Es la pareja perfecta, con personas perfectamente imperfectas. Una de ellas, repetitiva y poco original. Escribe estas cosas pensando que es entendible, ojalá. La otra persona, tan simple y tan compleja, tan entendible y tan comprensiva. A veces muy incomprensiva, pero se justifica por sus pasiones. Es todo lo bueno que existe. Es mi vida y es mi sostén. Te amo.

Corrosión.

Soy perseguida y junto con mi inocencia, vienen muchas complicaciones. Una es que, cuando lastimo a alguien o hago algo mínimamente reprobable moralmente, la conciencia me carcome cada milímetro de mi ser. No puedo dormir pensando en culpas, repercusiones, castigos. Mi mente me odia.

Ser

Cínica, sarcástica, irónica, loca, atropellada, despelotada, desordenada, rara, ñoña, exagerada, fea, gorda, alta, aburrida, chusma, metida, lenta, ignorante, colgada, irresponsable, golosa, dormilona, enojona, pecadora, atea, incomprensible, irreverente, lectora, geek, otaku, cobarde, comprensiva, fiel, inocente, ingenua, testaruda, tímida, quejosa, yo.

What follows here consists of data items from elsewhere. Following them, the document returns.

* 2-Oxoglutarate <=> L-Glutamate. 2 L-Glutamate + NADP+ <=> L-Glutamine + 2-Oxoglutarate + NADPH + H+ (R00114, EC 1.4.1.13). Catalysed by glutamate synthase (NADPH) large chain: CS053_00640.
* L-Glutamate <=> (S)-1-Pyrroline-5-carboxylate. (S)-1-Pyrroline-5-carboxylate + NAD+ + 2 H2O <=> L-Glutamate + NADH + H+ (R00707, EC 1.2.1.88). Catalysed by RHH-type transcriptional regulator, proline utilization regulon repressor / proline dehydrogenase / delta 1-pyrroline-5-carboxylate dehydrogenase: putA.
* Glyoxylate <=> Glycolate. Glycolate + NADP+ <=> Glyoxylate + NADPH + H+ (R00465, EC 1.1.1.79). Catalysed by glyoxylate/hydroxypyruvate/2-ketogluconate reductase: CS053_12325.
* L-erythro-4-Hydroxyglutamate <=> L-1-Pyrroline-3-hydroxy-5-carboxylate. L-1-Pyrroline-3-hydroxy-5-carboxylate + NAD+ + 2 H2O <=> L-erythro-4-Hydroxyglutamate + NADH + H+ (R04444, EC 1.2.1.88). Catalysed by RHH-type transcriptional regulator, proline utilization regulon repressor / proline dehydrogenase / delta 1-pyrroline-5-carboxylate dehydrogenase: putA.
* L-erythro-4-Hydroxyglutamate <=> L-1-Pyrroline-3-hydroxy-5-carboxylate. L-1-Pyrroline-3-hydroxy-5-carboxylate + NADP+ + 2 H2O <=> L-erythro-4-Hydroxyglutamate + NADPH + H+ (R04445, EC 1.2.1.88). Catalysed by RHH-type transcriptional regulator, proline utilization regulon repressor / proline dehydrogenase / delta 1-pyrroline-5-carboxylate dehydrogenase: putA.
* L-erythro-4-Hydroxyglutamate <=> L-4-Hydroxyglutamate semialdehyde. L-erythro-4-Hydroxyglutamate + NADH + H+ <=> L-4-Hydroxyglutamate semialdehyde + NAD+ + H2O (R05051, EC 1.2.1.88). Catalysed by RHH-type transcriptional regulator, proline utilization regulon repressor / proline dehydrogenase / delta 1-pyrroline-5-carboxylate dehydrogenase: putA.
* Glycine <=> L-2-Amino-3-oxobutanoic acid. Acetyl-CoA + Glycine <=> CoA + L-2-Amino-3-oxobutanoic acid (R00371, EC 2.3.1.29). Catalysed by glycine C-acetyltransferase: kbl (CS053_12595).
* Glycine <=> L-Threonine. L-Threonine <=> Glycine + Acetaldehyde (R00751, EC 4.1.2.48). Catalysed by threonine aldolase: ltaE (CS053_14620).
* Pyruvate <=> Acetyl-CoA. Pyruvate + CoA + NAD+ <=> Acetyl-CoA + CO2 + NADH + H+ (R00209, EC 1.2.1.104). Catalysed by pyruvate dehydrogenase E1 component: aceE (CS053_03115); dihydrolipoyl dehydrogenase: lpdA; pyruvate dehydrogenase E2 component (dihydrolipoyllysine-residue acetyltransferase): aceF (CS053_03235).
* Pyruvate <=> L-Cysteine. L-Cysteine + H2O <=> Hydrogen sulfide + Pyruvate + Ammonia (R00782, EC 4.4.1.13). Catalysed by cysteine-S-conjugate beta-lyase: CS053_11940.
* L-Cystine <=> Thiocysteine. L-Cystine + H2O <=> Pyruvate + Ammonia + Thiocysteine (R02408, EC 4.4.1.13). Catalysed by cysteine-S-conjugate beta-lyase: CS053_11940.
* D-Alanine <=> D-Alanyl-D-alanine. ATP + 2 D-Alanine <=> ADP + Orthophosphate + D-Alanyl-D-alanine (R01150, EC 6.3.2.4). Catalysed by D-alanine-D-alanine ligase: CS053_16315.
* Phosphoenolpyruvate <=> Pyruvate. Nucleoside triphosphate + Pyruvate <=> NDP + Phosphoenolpyruvate (R02320, EC 2.7.1.40). Catalysed by pyruvate kinase: pyk.
* 2-Oxoglutarate <=> Succinyl-CoA. 2-Oxoglutarate + CoA + NAD+ <=> Succinyl-CoA + CO2 + NADH + H+ (R08549, EC 1.2.1.105). Catalysed by dihydrolipoyl dehydrogenase: lpdA; 2-oxoglutarate dehydrogenase E2 component (dihydrolipoamide succinyltransferase): odhB.
* 2-Methylprop-2-enoyl-CoA <=> (S)-3-Hydroxyisobutyryl-CoA. 2-Methylprop-2-enoyl-CoA + H2O <=> (S)-3-Hydroxyisobutyryl-CoA (R04224, EC 4.2.1.17). Catalysed by 3-hydroxyacyl-CoA dehydrogenase / enoyl-CoA hydratase / 3-hydroxybutyryl-CoA epimerase: CS053_14030.
* 2-Methylpropanoyl-CoA <=> [Dihydrolipoyllysine-residue (2-methylpropanoyl)transferase] S-(2-methylpropanoyl)dihydrolipoyllysine. 2-Methylpropanoyl-CoA + Enzyme N6-(dihydrolipoyl)lysine <=> CoA + [Dihydrolipoyllysine-residue (2-methylpropanoyl)transferase] S-(2-methylpropanoyl)dihydrolipoyllysine (R02662, EC 2.3.1.168). Catalysed by 2-oxoisovalerate dehydrogenase E2 component (dihydrolipoyl transacylase): CS053_16085.
* (9Z,12Z,15Z)-Octadecatrienoic acid <=> Phosphatidylcholine. Phosphatidylcholine + H2O <=> 1-Acyl-sn-glycero-3-phosphocholine + (9Z,12Z,15Z)-Octadecatrienoic acid (R07859, EC 3.1.1.4). Catalysed by phospholipase A1/A2: CS053_07225.
* (9Z,12Z,15Z)-Octadecatrienoic acid <=> Phosphatidylcholine. Phosphatidylcholine + H2O <=> 2-Acyl-sn-glycero-3-phosphocholine + (9Z,12Z,15Z)-Octadecatrienoic acid (R07860, EC 3.1.1.32). Catalysed by phospholipase A1/A2: CS053_07225.
* Phenylpyruvate <=> 2-Hydroxyphenylacetate. Phenylpyruvate + Oxygen <=> 2-Hydroxyphenylacetate + CO2 (R01372, EC 1.13.11.27). Catalysed by 4-hydroxyphenylpyruvate dioxygenase: hppD.
* L-Phenylalanine <=> L-Tyrosine. Tetrahydrobiopterin + L-Phenylalanine + Oxygen <=> Dihydrobiopterin + L-Tyrosine + H2O (R01795, EC 1.14.16.1). Catalysed by phenylalanine-4-hydroxylase: CS053_00320.
* Mandelonitrile <=> Prunasin. Prunasin + H2O <=> Mandelonitrile + D-Glucose (R02558, EC 3.2.1.21). Catalysed by beta-glucosidase: CS053_17660; beta-glucosidase: CS053_01680.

Soy todo eso y más, casi todo en exceso.

Muchos aspectos de mi vida me molestan, muchos otros me encantan. Por sobre todas las cosas trato de vivir cómoda conmigo misma y de atenuar lo que no me gusta de mí. Y cuando puedo trato de hacer las cosas divirtiéndome, con buena cara, tirando chistes tontos y haciendo muecas y locuras. Así soy yo.

Off topic: Hoy una señora me ofreció un asiento en el subte porque pensó que estaba embarazada. Creo que necesito bajar de peso.